# Cost of find operation on a tree data-structure

I implement my data sets with a tree data-structure.

The tree data-structure has a method named MakeSet which creates a set with one node. The tree data-structure has also a method named Merge(i,j) which merges trees of set i and set j in this way: the set with smaller depth becomes a child of the root of the set with larger depth.

I do MakeSet $n$ times and I do MergeSet $n-1$ times with a random order. Then I do a Find operation. What is the cost of Find in a worst case scenario?

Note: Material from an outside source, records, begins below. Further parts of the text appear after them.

Enzyme classification > EC_3 hydrolases (212):
THA.LOC104817621, THA.LOC104826127, THA.LOC104823233, THA.LOC104822481, THA.LOC104799092, THA.LOC104817161, THA.LOC104821151, THA.LOC104803083, THA.LOC104799651, THA.LOC104815463, THA.LOC104812790, THA.LOC104827080, THA.LOC104806965, THA.LOC104812566, THA.LOC104810991, THA.LOC104826599, THA.LOC104827581, THA.LOC104802171, THA.LOC104820200, THA.LOC104808635, THA.LOC104813404, THA.LOC104816030, THA.LOC104808427, THA.LOC104811276, THA.LOC104817223,
THA.LOC104819933, THA.LOC104823773, THA.LOC104803806, THA.LOC104827205, THA.LOC104817162, THA.LOC109116567, THA.LOC104806983, THA.LOC104809650, THA.LOC104817159, THA.LOC104810517, THA.LOC104818982, THA.LOC104798931, THA.LOC104811000, THA.LOC104806213, THA.LOC104822018, THA.LOC104804484, THA.LOC104820735, THA.LOC104813343, THA.LOC104817741, THA.LOC104826658, THA.LOC104804787, THA.LOC104822513, THA.LOC104816659, THA.LOC104824731, THA.LOC104805301,
THA.LOC104827031, THA.LOC104819047, THA.LOC104803291, THA.LOC104798642, THA.LOC104800227, THA.LOC104821482, THA.LOC104811279, THA.LOC104807677, THA.LOC104812771, THA.LOC104827616, THA.LOC104810969, THA.LOC104824375, THA.LOC104813766, THA.LOC104798906, THA.LOC104818385, THA.LOC104800855, THA.LOC104802654, THA.LOC104825959, THA.LOC104811842, THA.LOC104823835, THA.LOC104817115, THA.LOC104820802, THA.LOC104799602, THA.LOC104821794, THA.LOC104811277,
THA.LOC104798325, THA.LOC104818005, THA.LOC104802046, THA.LOC104816558, THA.LOC104815875, THA.LOC104824991, THA.LOC104802515, THA.LOC104809606, THA.LOC104818024, THA.LOC104802371, THA.LOC104804922, THA.LOC104810780, THA.LOC104806676, THA.LOC104809490, THA.LOC104812858, THA.LOC104811084, THA.LOC104811449, THA.LOC104810620, THA.LOC104807321, THA.LOC104826957, THA.LOC104814710, THA.LOC104820122, THA.LOC104805443, THA.LOC104808686, THA.LOC104804505,
THA.LOC104798929, THA.LOC104812704, THA.LOC104814301, THA.LOC104808728, THA.LOC104817193, THA.LOC104827259, THA.LOC104800178, THA.LOC104803890, THA.LOC104804944, THA.LOC104809074, THA.LOC104803580, THA.LOC104805741, THA.LOC104810029, THA.LOC104803070, THA.LOC104799512, THA.LOC109117328, THA.LOC104804504, THA.LOC104820126, THA.LOC104826650, THA.LOC104812912, THA.LOC104818029, THA.LOC104819043, THA.LOC104809622, THA.LOC104816238, THA.LOC104820650,
THA.LOC104799336, THA.LOC104814979, THA.LOC104814302, THA.LOC104818311, THA.LOC104827032, THA.LOC104814553, THA.LOC104808426, THA.LOC104814905, THA.LOC104798363, THA.LOC104822883, THA.LOC104816237, THA.LOC104809491, THA.LOC104818700, THA.LOC104801285, THA.LOC109116748, THA.LOC104804646, THA.LOC104800363, THA.LOC104801987, THA.LOC104808990, THA.LOC104823781, THA.LOC104818384, THA.LOC104818906, THA.LOC104801316, THA.LOC104822021, THA.LOC104801450,
THA.LOC104815064, THA.LOC104814554, THA.LOC104819411, THA.LOC104810727, THA.LOC104810532, THA.LOC104822395, THA.LOC104821543, THA.LOC104819260, THA.LOC104821226, THA.LOC104804521, THA.LOC104825582, THA.LOC104804175, THA.LOC104805460, THA.LOC104802116, THA.LOC104822971, THA.LOC104807105, THA.LOC104808811, THA.LOC104803223, THA.LOC104826383, THA.LOC104800527, THA.LOC104803290, THA.LOC104818451, THA.LOC104827716, THA.LOC104815271, THA.LOC104822230,
THA.LOC104823800, THA.LOC104814592, THA.LOC104817160, THA.LOC104805750, THA.LOC104817678, THA.LOC104805875, THA.LOC104823204, THA.LOC104824841, THA.LOC104817430, THA.LOC104819493, THA.LOC104808267, THA.LOC104811038, THA.LOC104804181, THA.LOC104800647, THA.LOC104802493, THA.LOC104818990, THA.LOC104804200, THA.LOC104821137, THA.LOC104810970, THA.LOC104802514, THA.LOC104822254, THA.LOC104809553, THA.LOC104821805, THA.LOC104808747, THA.LOC104804506,
THA.LOC104823788, THA.LOC104810181, THA.LOC104820125, THA.LOC104816847, THA.LOC104817428, THA.LOC104807551, THA.LOC104812499, THA.LOC104806999, THA.LOC104803198, THA.LOC104804191, THA.LOC104813434, THA.LOC104802855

I feel like the answer might be $O(n\log{n})$, because after doing $n$ MakeSet and $n-1$ MergeSet, it might be safe to say that we have a tree with $n$ nodes and height of $\log{n}$. I'm not sure.

## 1 Answer

Since my two comments already form the solution, I can also write the answer in total.

If you have a datastructure consisting of a bunch of trees, then the worst-case cost of a Find-Operation is the maximal height of a tree in your data structure. Your trees are built from $n$ trees consisting of a single node each by $n-1$ Merge-Operations. A Merge-Operation merges two trees such that the tree of smaller height is added to the root of the tree of larger height.

First observation: If you merge two trees of different height, then the resulting tree has the same height as the initial tree of larger height.

Second observation: If you merge two trees of the same height $h$, then the resultung tree has height $h+1$.

Conclusion: To increase the maximum height from $h$ to $h+1$, you first need two trees of height $h$.
So the worst-case scenario in your setting is the following: You initially merge two trees consisting of a single node each. This gives a tree of height $1$. You now need to merge two other trees consisting of a single node each such that a second tree of height $1$ occurs. If you now merge this trees of height $1$, then you have a resulting tree of height $2$. Now if you want to increase the height again, you need again $4$ of the initial trees to construct an other tree of height $2$.

The iteration of that argument shows that you can only increase the height $\log n$ times, where $n$ is the number of initial trees.